You are confusing when “pregnancy” (you are using a foolishly contrived definition, but that is another discussion) starts and what causes it to start. Sexual intercourse is the action that causes it to start.
FALSE. Sexual intercourse is neither Necessary nor Sufficient for pregnancy to happen. If it was Necessary, then Artificial Insemination would NEVER work. If it was Sufficient, then there would be NO infertile couples seeking modern technical assistance.
“Sex does not FORCE a blastocyst to do that; it is its own organism…”
Nonsense; blastocysts cannot make decisions about implanting on their own. Its status as an organism is immaterial.
FALSE. Blastocyst organisms are basically stimulus/response machines, biological robots controlled by DNA programmed to cause certain actions, such as “make an attempt to implant where these conditions exist”. The attempt might succeed in a bad place (“ectopic pregnancy” likely caused by flawed DNA “conditions”-specification), or it might fail in a bad place (simply can’t implant in scar tissue caused by a prior pregnancy), or it might fail in a good place (flawed DNA leads to no placenta-construction getting started), or it might succeed in a good place (and so a typical pregnancy begins).
“…[M]any blastocysts fail to implant, while others fail to stay implanted.”
That does not mean that sexual intercourse does not cause pregnancy. You are thinking wishfully.
You are not paying attention to what I wrote. The point is the word INDIRECT. Sex does not DIRECTLY cause pregnancy, since intermediate and independently-acting organisms are involved. THOSE ORGANISMS can be given enough blame that you cannot assign all the blame to the sex-participants. DO REMEMBER that when people WANT a pregnancy to occur, and it doesn’t happen, one or more of those intermediate organisms is/are often associated with the reason why pregnancy doesn’t happen. It is irrational to blame those organisms for unwanted failure, yet assign zero blame to them when unwanted success happens. Do Abortion Opponents LIKE being irrational so often?
“…[H]umans are part of Nature, too! Which makes human interference in the reproductive process just as Natural as, say, the failure of a blastocyst to stay implanted in a womb.”
So, should we legalize rape on the basis that it is interference in the reproductive process, and such interference is natural?
???? You are not making sense. How does rape qualify as “interference in the reproductive process”???

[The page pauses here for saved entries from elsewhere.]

Regulon: PSME_00016017 targets (part 1 of 2)
Species: Pseudotsuga menziesii
Database: PlantRegMap
Method: promoter scan with the factor's binding motif, no further support

Genes with the motif in their promoter (2154):
PSME_00020022, PSME_00005242, PSME_00027297, PSME_00047139, PSME_00018397, PSME_00018894, PSME_00009683, PSME_00026685, PSME_00001633, PSME_00046083, PSME_00050089, PSME_00053053, PSME_00045350, PSME_00048395, PSME_00006566, PSME_00039439, PSME_00025893, PSME_00017677, PSME_00031369, PSME_00015385, PSME_00047309, PSME_00003734, PSME_00027897, PSME_00015561, PSME_00027377,
PSME_00047892, PSME_00037817, PSME_00036271, PSME_00025841, PSME_00020611, PSME_00044675, PSME_00017842, PSME_00050743, PSME_00041370, PSME_00023796, PSME_00034156, PSME_00023649, PSME_00025190, PSME_00008548, PSME_00050203, PSME_00035741, PSME_00050849, PSME_00001758, PSME_00027646, PSME_00000863, PSME_00051508, PSME_00053979, PSME_00008019, PSME_00007655, PSME_00023148,
PSME_00008307, PSME_00056510, PSME_00036467, PSME_00047314, PSME_00055879, PSME_00032654, PSME_00047140, PSME_00053752, PSME_00029635, PSME_00002327, PSME_00016859, PSME_00009965, PSME_00018582, PSME_00040573, PSME_00036875, PSME_00007074, PSME_00006273, PSME_00047422, PSME_00011124, PSME_00001058, PSME_00027438, PSME_00048323, PSME_00052546, PSME_00005279, PSME_00024457,
PSME_00048532, PSME_00016882, PSME_00056670, PSME_00005773, PSME_00041119, PSME_00024265, PSME_00033835, PSME_00029897, PSME_00045697, PSME_00032832, PSME_00026408, PSME_00017606, PSME_00042177, PSME_00003252, PSME_00037920, PSME_00044100, PSME_00010725, PSME_00018883, PSME_00013613, PSME_00046389, PSME_00009921, PSME_00042021, PSME_00019886, PSME_00040761, PSME_00002154,
PSME_00028676, PSME_00056677, PSME_00050396, PSME_00013054, PSME_00036150, PSME_00051010, PSME_00053495, PSME_00020438, PSME_00056400, PSME_00010081, PSME_00054906, PSME_00052176, PSME_00029789, PSME_00022345, PSME_00015345, PSME_00024352, PSME_00039320, PSME_00003728, PSME_00019224, PSME_00032244, PSME_00008703, PSME_00020051, PSME_00038419, PSME_00005461, PSME_00013216,
PSME_00047912, PSME_00056932, PSME_00020132, PSME_00020218, PSME_00025133, PSME_00049062, PSME_00030993, PSME_00026651, PSME_00004749, PSME_00055886, PSME_00019556, PSME_00017261, PSME_00010526, PSME_00040546, PSME_00032762, PSME_00027843, PSME_00054447, PSME_00038216, PSME_00022224, PSME_00021109, PSME_00008897, PSME_00051613, PSME_00001568, PSME_00003987, PSME_00003743,
PSME_00055042, PSME_00043246, PSME_00048107, PSME_00016074, PSME_00015193, PSME_00002195, PSME_00031911, PSME_00055957, PSME_00043336, PSME_00046007, PSME_00052356, PSME_00012834, PSME_00008778, PSME_00053242, PSME_00018815, PSME_00045773, PSME_00036322, PSME_00025151, PSME_00037470, PSME_00023599, PSME_00053002, PSME_00034654, PSME_00018469, PSME_00039526, PSME_00051751,
PSME_00006637, PSME_00053461, PSME_00016855, PSME_00041735, PSME_00029274, PSME_00037889, PSME_00013777, PSME_00042228, PSME_00011976, PSME_00017599, PSME_00029805, PSME_00027929, PSME_00034103, PSME_00032444, PSME_00006043, PSME_00036657, PSME_00018176, PSME_00007835, PSME_00006388, PSME_00011927, PSME_00010265, PSME_00027211, PSME_00021515, PSME_00034800, PSME_00024996,
PSME_00015758, PSME_00044375, PSME_00026001, PSME_00042912, PSME_00055978, PSME_00023624, PSME_00001487, PSME_00037060, PSME_00017170, PSME_00037977, PSME_00042804, PSME_00042222, PSME_00037257, PSME_00018838, PSME_00000108, PSME_00045364, PSME_00042434, PSME_00044701, PSME_00014258, PSME_00037414, PSME_00032488, PSME_00041788, PSME_00017994, PSME_00046312, PSME_00020247,
PSME_00031238, PSME_00048807, PSME_00030247, PSME_00017010, PSME_00045880, PSME_00022309, PSME_00042712, PSME_00004942, PSME_00004643, PSME_00018387, PSME_00056008, PSME_00002039, PSME_00030674, PSME_00018410, PSME_00031005, PSME_00015410, PSME_00050296, PSME_00002306, PSME_00024837, PSME_00044457, PSME_00002585, PSME_00014561, PSME_00010613, PSME_00036323, PSME_00050284,
PSME_00006791, PSME_00030023, PSME_00035203, PSME_00054354, PSME_00020331, PSME_00002606, PSME_00031189, PSME_00039359, PSME_00057141, PSME_00020074, PSME_00034924, PSME_00045894, PSME_00015237, PSME_00009350, PSME_00041543, PSME_00029184, PSME_00027323, PSME_00053152, PSME_00021295, PSME_00038542, PSME_00011164, PSME_00043414, PSME_00025751, PSME_00030391, PSME_00003741,
PSME_00037825, PSME_00044524, PSME_00048923, PSME_00016978, PSME_00014593, PSME_00031694, PSME_00008129, PSME_00052478, PSME_00030868, PSME_00031442, PSME_00057097, PSME_00001616, PSME_00038988, PSME_00055354, PSME_00002715, PSME_00003650, PSME_00014885, PSME_00054977, PSME_00048471, PSME_00056486, PSME_00013011, PSME_00007805, PSME_00051693, PSME_00037674, PSME_00011064,
PSME_00048884, PSME_00031023, PSME_00002879, PSME_00043699, PSME_00028810, PSME_00049973, PSME_00014155, PSME_00000785, PSME_00017174, PSME_00039357, PSME_00051861, PSME_00008753, PSME_00007883, PSME_00035801, PSME_00016504, PSME_00019698, PSME_00019592, PSME_00047612, PSME_00010463, PSME_00001185, PSME_00025093, PSME_00050901, PSME_00048562, PSME_00035381, PSME_00021128,
PSME_00045078, PSME_00018207, PSME_00056304, PSME_00037126, PSME_00005303, PSME_00016234, PSME_00056886, PSME_00030055, PSME_00008109, PSME_00035634, PSME_00011432, PSME_00017867, PSME_00022206, PSME_00049235, PSME_00003590, PSME_00053784, PSME_00000380, PSME_00041882, PSME_00049685, PSME_00006349, PSME_00049500, PSME_00047899, PSME_00049527, PSME_00019596, PSME_00036911,
PSME_00017837, PSME_00044672, PSME_00019121, PSME_00055576, PSME_00049266, PSME_00045488, PSME_00038759, PSME_00005221, PSME_00038779, PSME_00012368, PSME_00004183, PSME_00045022, PSME_00051289, PSME_00024305, PSME_00027344, PSME_00033937, PSME_00011637, PSME_00033707, PSME_00023247, PSME_00016694, PSME_00050341, PSME_00030248, PSME_00051603, PSME_00045857, PSME_00027764,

“I’m fully aware that some of what I’ve written can be interpreted as an excuse to allow infanticide.”
Worth repeating.
The Truth usually is. I see, however, that you didn’t repeat some OTHER Truths, about how few people want to change the Law to allow infanticide, even though that would make the Law more consistent with Scientific Facts about “persons”, while lots of people want to irrationally make the Law more INconsistent with Scientific Facts about “persons”.
“It is CLAIMED that human life has ‘inherent value’ (or ‘intrinsic value’) –but no supporting evidence has ever been offered. Indeed, all the available evidence indicates that There Is No Such Thing As Inherent/Intrinsic Value –all valuations are entirely Relative.”
By that logic, all murder should be legalized–including for the born. If someone decides that another person’s life is not valuable to (the first) person, he or she should be able to kill that second person.
BAD LOGIC, because it ignores something known as “the Social Contract”, which basically is about people agreeing to value each other equal to how they value themselves (No Inherent Value Needed), most famously stated by Jesus as “love thy neighbor as thyself”. But note that for the Social Contract to work, ALL involved parties must accept it. Since it is impossible for unborn humans to do that, there is no need to include them in the Social Contract. (Yes, it is also impossible for human infants to do that, but see again the Existing Law, and the lack of significant desire to change it to include infanticide.)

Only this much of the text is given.